What does LAWSAN do?
This is the umbrella body for all undergraduate law students. As the apex body, it amplifies law students’ voices on national issues, ensures their welfare and coordinates their affairs at the national level. We also undertake legal research and training, human and students’ rights advocacy, etc. As conscious citizens, we contribute to national development through our activities.
What are some issues LAWSAN is dealing with?
We are focused on building institutions that will outlive all of us. I intend to create a practical framework for LAWSAN’s continuous thriving. We’re faced with issues ranging from the standard of legal education, human rights violations, and so on, hence the institutionalization of our directorates of research and training, students’ rights, legal aid, female law students’ forum, etc.
Goals like these require huge resources which no students’ body has the capacity to shoulder, and that means funding is a major constraint.
Could you give an overview of legal education in Nigeria?
There’s much to be talked about, and the most salient is the challenges of legal education, principal among which are: quality, regulation, and cost.
The quality of legal practice is rapidly declining, and that is a result of the falling standard in legal education. The profession needs to reinvent itself to meet contemporary realities. A significant part of our curriculum is dated and obsolete, and law teaching is still theory-based, rather than practice-driven.
What is being taught does not compare with what is obtainable at the Nigerian Law School, and that explains the massive failure there.
(All who graduate with a law degree must pass through the Nigerian Law School before they can practise. The law school has six campuses.)
Rather than hastily patched-up conjectures, our law faculties should be inclined to clinical legal education.
Secondly, the fusion of regulatory powers between the Nigerian Universities Commission and the Council of Legal Education breeds uncertainty and has resulted in power tussle between the two as to who has what regulatory powers over legal education at university level. Because of its peculiarity, legal education should be placed squarely under the Council of Legal Education to avoid bottlenecks. These include disparity in our academic calendars and the incessant strikes that disrupt academic activities in universities.
Lastly, the exorbitant fees of the Nigerian Law School must be addressed by the government to enable average and indigent Nigerians to access legal education.
What role can lawyers play in resolving some of the bigger issues facing Nigeria?
Nigeria is bedeviled by corruption in the judiciary, unaccountability from the legislature and tyranny of the executive arm of government. Corruption is deadliest when it involves the judiciary, an institution perceived to be ‘the last hope for the common man’. If water chokes you, what do you take to wash it down?

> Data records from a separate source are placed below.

- 1.8519e-07 prot_W0T5J3 [cytoplasm] + pmet_r_1280 [mitochondrion] -> ADP [mitochondrion] + H+ [mitochondrion] + myristate [cytoplasm] + phosphate [mitochondrion]. active diffusion: myristate [m]=>[c] (No9), encoded by SEC61.
- 1.8519e-07 prot_W0T5W0 [cytoplasm] + pmet_r_1280 [mitochondrion] -> ADP [mitochondrion] + H+ [mitochondrion] + myristate [cytoplasm] + phosphate [mitochondrion]. active diffusion: myristate [m]=>[c] (No10), encoded by SEC66.
- 1.8519e-07 prot_W0T6V7 [cytoplasm] + pmet_r_1280 [mitochondrion] -> ADP [mitochondrion] + H+ [mitochondrion] + myristate [cytoplasm] + phosphate [mitochondrion]. active diffusion: myristate [m]=>[c] (No11), encoded by SRP102.
- 1.8519e-07 prot_W0TD45 [cytoplasm] + pmet_r_1280 [mitochondrion] -> ADP [mitochondrion] + H+ [mitochondrion] + myristate [cytoplasm] + phosphate [mitochondrion]. active diffusion: myristate [m]=>[c] (No12), encoded by SSH1.
- 1.8519e-07 prot_W0T3K1 [cytoplasm] + pmet_r_1280 [mitochondrion] -> ADP [mitochondrion] + H+ [mitochondrion] + myristate [cytoplasm] + phosphate [mitochondrion]. active diffusion: myristate [m]=>[c] (No13), encoded by TIM17.
- 1.8519e-07 prot_W0TDY6 [cytoplasm] + pmet_r_1280 [mitochondrion] -> ADP [mitochondrion] + H+ [mitochondrion] + myristate [cytoplasm] + phosphate [mitochondrion]. active diffusion: myristate [m]=>[c] (No14), encoded by TIM18.
- 1.8519e-07 prot_W0TFH9 [cytoplasm] + pmet_r_1280 [mitochondrion] -> ADP [mitochondrion] + H+ [mitochondrion] + myristate [cytoplasm] + phosphate [mitochondrion]. active diffusion: myristate [m]=>[c] (No15), encoded by TIM21.
- 1.8519e-07 prot_W0TAR1 [cytoplasm] + pmet_r_1280 [mitochondrion] -> ADP [mitochondrion] + H+ [mitochondrion] + myristate [cytoplasm] + phosphate [mitochondrion]. active diffusion: myristate [m]=>[c] (No16), encoded by TIM22.
- 1.8519e-07 prot_W0TFA3 [cytoplasm] + pmet_r_1280 [mitochondrion] -> ADP [mitochondrion] + H+ [mitochondrion] + myristate [cytoplasm] + phosphate [mitochondrion]. active diffusion: myristate [m]=>[c] (No17), encoded by TOM20.
- 1.8519e-07 prot_W0TBF3 [cytoplasm] + pmet_r_1280 [mitochondrion] -> ADP [mitochondrion] + H+ [mitochondrion] + myristate [cytoplasm] + phosphate [mitochondrion]. active diffusion: myristate [m]=>[c] (No18), encoded by YET1.
- 1.8519e-07 prot_W0TBT5 [cytoplasm] + pmet_r_1280 [mitochondrion] -> ADP [mitochondrion] + H+ [mitochondrion] + myristate [cytoplasm] + phosphate [mitochondrion]. active diffusion: myristate [m]=>[c] (No19), encoded by YET3.
- ATP [cytoplasm] + H2O [cytoplasm] + nicotinate [cytoplasm] -> ADP [cytoplasm] + H+ [cytoplasm] + nicotinate [extracellular] + phosphate [cytoplasm]. active diffusion: nicotinate [c]=>[e], encoded by ADP1 or CDR4 or PDR5 or PDR5 or SNQ2.
- ATP [cytoplasm] + H2O [cytoplasm] + nicotinate [extracellular] -> ADP [cytoplasm] + H+ [cytoplasm] + nicotinate [cytoplasm] + phosphate [cytoplasm]. active diffusion: nicotinate [e]=>[c], encoded by CDR4 or PDR5 or PDR5 or SNQ2.
- ATP [cytoplasm] + H2O [cytoplasm] + nitric oxide [cytoplasm] -> ADP [cytoplasm] + H+ [cytoplasm] + nitric oxide [extracellular] + phosphate [cytoplasm]. active diffusion: nitric oxide [c]=>[e], encoded by ADP1 or CDR4 or PDR5 or PDR5 or SNQ2.
- ATP [cytoplasm] + H2O [cytoplasm] + nitric oxide [extracellular] -> ADP [cytoplasm] + H+ [cytoplasm] + nitric oxide [cytoplasm] + phosphate [cytoplasm]. active diffusion: nitric oxide [e]=>[c], encoded by CDR4 or PDR5 or PDR5 or SNQ2.
- ATP [mitochondrion] + H2O [mitochondrion] + octanoate [cytoplasm] -> ADP [mitochondrion] + H+ [mitochondrion] + octanoate [mitochondrion] + phosphate [mitochondrion]. active diffusion: octanoate [c]=>[m], encoded by HRD1 or HRD3 or USA1.
- ATP + H2O + octanoate -> pmet_r_1287 in the mitochondrion. active diffusion: octanoate [m]=>[c] (arm), encoded by COX7 or KLMA_30456 or KLMA_40511 or KLMA_60198 or KLMA_70295 or MDJ2 or SBH1 or SDH4 or SEC61 or SEC66 or SRP102 or SSH1 or TIM17 or TIM18 or TIM21 or TIM22 or TOM20 or YET1 or YET3.
- 1.8519e-07 prot_W0THT4 [cytoplasm] + pmet_r_1287 [mitochondrion] -> ADP [mitochondrion] + H+ [mitochondrion] + octanoate [cytoplasm] + phosphate [mitochondrion]. active diffusion: octanoate [m]=>[c] (No1), encoded by COX7.
- 1.8519e-07 prot_W0TAB0 [cytoplasm] + pmet_r_1287 [mitochondrion] -> ADP [mitochondrion] + H+ [mitochondrion] + octanoate [cytoplasm] + phosphate [mitochondrion]. active diffusion: octanoate [m]=>[c] (No2), encoded by KLMA_30456.
- 1.8519e-07 prot_W0TAU7 [cytoplasm] + pmet_r_1287 [mitochondrion] -> ADP [mitochondrion] + H+ [mitochondrion] + octanoate [cytoplasm] + phosphate [mitochondrion]. active diffusion: octanoate [m]=>[c] (No3), encoded by KLMA_40511.
- 1.8519e-07 prot_W0THA2 [cytoplasm] + pmet_r_1287 [mitochondrion] -> ADP [mitochondrion] + H+ [mitochondrion] + octanoate [cytoplasm] + phosphate [mitochondrion]. active diffusion: octanoate [m]=>[c] (No4), encoded by KLMA_60198.
- 1.8519e-07 prot_W0TGE2 [cytoplasm] + pmet_r_1287 [mitochondrion] -> ADP [mitochondrion] + H+ [mitochondrion] + octanoate [cytoplasm] + phosphate [mitochondrion]. active diffusion: octanoate [m]=>[c] (No5), encoded by KLMA_70295.
- 1.8519e-07 prot_W0TAF5 [cytoplasm] + pmet_r_1287 [mitochondrion] -> ADP [mitochondrion] + H+ [mitochondrion] + octanoate [cytoplasm] + phosphate [mitochondrion]. active diffusion: octanoate [m]=>[c] (No6), encoded by MDJ2.
- 1.8519e-07 prot_W0THU9 [cytoplasm] + pmet_r_1287 [mitochondrion] -> ADP [mitochondrion] + H+ [mitochondrion] + octanoate [cytoplasm] + phosphate [mitochondrion]. active diffusion: octanoate [m]=>[c] (No7), encoded by SBH1.
- 1.8519e-07 prot_W0TGF8 [cytoplasm] + pmet_r_1287 [mitochondrion] -> ADP [mitochondrion] + H+ [mitochondrion] + octanoate [cytoplasm] + phosphate [mitochondrion]. active diffusion: octanoate [m]=>[c] (No8), encoded by SDH4.
- 1.8519e-07 prot_W0T5J3 [cytoplasm] + pmet_r_1287 [mitochondrion] -> ADP [mitochondrion] + H+ [mitochondrion] + octanoate [cytoplasm] + phosphate [mitochondrion]. active diffusion: octanoate [m]=>[c] (No9), encoded by SEC61.
- 1.8519e-07 prot_W0T5W0 [cytoplasm] + pmet_r_1287 [mitochondrion] -> ADP [mitochondrion] + H+ [mitochondrion] + octanoate [cytoplasm] + phosphate [mitochondrion]. active diffusion: octanoate [m]=>[c] (No10), encoded by SEC66.
- 1.8519e-07 prot_W0T6V7 [cytoplasm] + pmet_r_1287 [mitochondrion] -> ADP [mitochondrion] + H+ [mitochondrion] + octanoate [cytoplasm] + phosphate [mitochondrion]. active diffusion: octanoate [m]=>[c] (No11), encoded by SRP102.
- 1.8519e-07 prot_W0TD45 [cytoplasm] + pmet_r_1287 [mitochondrion] -> ADP [mitochondrion] + H+ [mitochondrion] + octanoate [cytoplasm] + phosphate [mitochondrion]. active diffusion: octanoate [m]=>[c] (No12), encoded by SSH1.
- 1.8519e-07 prot_W0T3K1 [cytoplasm] + pmet_r_1287 [mitochondrion] -> ADP [mitochondrion] + H+ [mitochondrion] + octanoate [cytoplasm] + phosphate [mitochondrion]. active diffusion: octanoate [m]=>[c] (No13), encoded by TIM17.
- 1.8519e-07 prot_W0TDY6 [cytoplasm] + pmet_r_1287 [mitochondrion] -> ADP [mitochondrion] + H+ [mitochondrion] + octanoate [cytoplasm] + phosphate [mitochondrion]. active diffusion: octanoate [m]=>[c] (No14), encoded by TIM18.
- 1.8519e-07 prot_W0TFH9 [cytoplasm] + pmet_r_1287 [mitochondrion] -> ADP [mitochondrion] + H+ [mitochondrion] + octanoate [cytoplasm] + phosphate [mitochondrion]. active diffusion: octanoate [m]=>[c] (No15), encoded by TIM21.
- 1.8519e-07 prot_W0TAR1 [cytoplasm] + pmet_r_1287 [mitochondrion] -> ADP [mitochondrion] + H+ [mitochondrion] + octanoate [cytoplasm] + phosphate [mitochondrion]. active diffusion: octanoate [m]=>[c] (No16), encoded by TIM22.
- 1.8519e-07 prot_W0TFA3 [cytoplasm] + pmet_r_1287 [mitochondrion] -> ADP [mitochondrion] + H+ [mitochondrion] + octanoate [cytoplasm] + phosphate [mitochondrion]. active diffusion: octanoate [m]=>[c] (No17), encoded by TOM20.
- 1.8519e-07 prot_W0TBF3 [cytoplasm] + pmet_r_1287 [mitochondrion] -> ADP [mitochondrion] + H+ [mitochondrion] + octanoate [cytoplasm] + phosphate [mitochondrion]. active diffusion: octanoate [m]=>[c] (No18), encoded by YET1.
- 1.8519e-07 prot_W0TBT5 [cytoplasm] + pmet_r_1287 [mitochondrion] -> ADP [mitochondrion] + H+ [mitochondrion] + octanoate [cytoplasm] + phosphate [mitochondrion]. active diffusion: octanoate [m]=>[c] (No19), encoded by YET3.
- ATP [mitochondrion] + H2O [mitochondrion] + palmitate [cytoplasm] -> ADP [mitochondrion] + H+ [mitochondrion] + palmitate [mitochondrion] + phosphate [mitochondrion]. active diffusion: palmitate [c]=>[m], encoded by HRD1 or HRD3 or USA1.
- ATP + H2O + palmitate -> pmet_r_1290 in the mitochondrion. active diffusion: palmitate [m]=>[c] (arm), encoded by COX7 or KLMA_30456 or KLMA_40511 or KLMA_60198 or KLMA_70295 or MDJ2 or SBH1 or SDH4 or SEC61 or SEC66 or SRP102 or SSH1 or TIM17 or TIM18 or TIM21 or TIM22 or TOM20 or YET1 or YET3.
- 1.8519e-07 prot_W0THT4 [cytoplasm] + pmet_r_1290 [mitochondrion] -> ADP [mitochondrion] + H+ [mitochondrion] + palmitate [cytoplasm] + phosphate [mitochondrion]. active diffusion: palmitate [m]=>[c] (No1), encoded by COX7.
- ATP + H2O + palmitate -> pmet_r_1288 in the cytoplasm. active diffusion: palmitate [c]=>[e] (arm), encoded by DNF3 or DRS2 or NEO1 or SPF1 or YPK9.
- 2.1786e-06 prot_W0T657 [cytoplasm] + pmet_r_1288 [cytoplasm] -> ADP [cytoplasm] + H+ [cytoplasm] + palmitate [extracellular] + phosphate [cytoplasm]. active diffusion: palmitate [c]=>[e] (No1), encoded by DNF3.
- ATP [cytoplasm] + H2O [cytoplasm] + palmitate [extracellular] -> ADP [cytoplasm] + H+ [cytoplasm] + palmitate [cytoplasm] + phosphate [cytoplasm]. active diffusion: palmitate [m]=>[c], encoded by PXA1.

The legislature houses self-serving politicians who are unaccountable to their constituents. The indiscretions of the executive are manifest in its undue interference in the judiciary, desecration of judicial office and flagrant disregard of court orders.
As agents of social change and ministers in the temple of justice, lawyers have a duty to safeguard the rule of law, as this will create an egalitarian society.
What is the role of a lawyer in building a democratic environment?
The law is rooted in society, and lawyers are agents of social engineering. A lawyer must, first of all, inhabit the ethics and etiquettes of the legal profession, and secondly, uphold and sustain the ethos of democracy in the society. Anything short of this would breed an utterly undemocratic society where might is right, or no society at all.
Who inspired you to study law?
My mother went through a college of legal studies, but family and work didn’t allow her to build on her career to the bar. Though not a lawyer, my father, and day-one tutor, had great admiration and bias for law, and I’d say the duo played a great deal in my decision to study law.
Where did you go to school?
I had my basic and secondary education in Jalingo, after which I proceeded to Ahmadu Bello University, Zaria in Kaduna State where I am now cutting my teeth preparing to becoming a lawyer. I’m in the fifth year of my LL.B degree.
Were there defining moments in your childhood?
As a primary school pupil, I was double-promoted at the instance of my school, and that shaped my life greatly. Secondly, my sudden career shift was startling. While being a science student, I took art courses at home to enable me study law. Upon completion, I had the requisite qualifications and opportunity to study medicine or any of the top science courses on one hand, and law on the other. With the two callings at my disposal, the choice I took was the most defining in my life.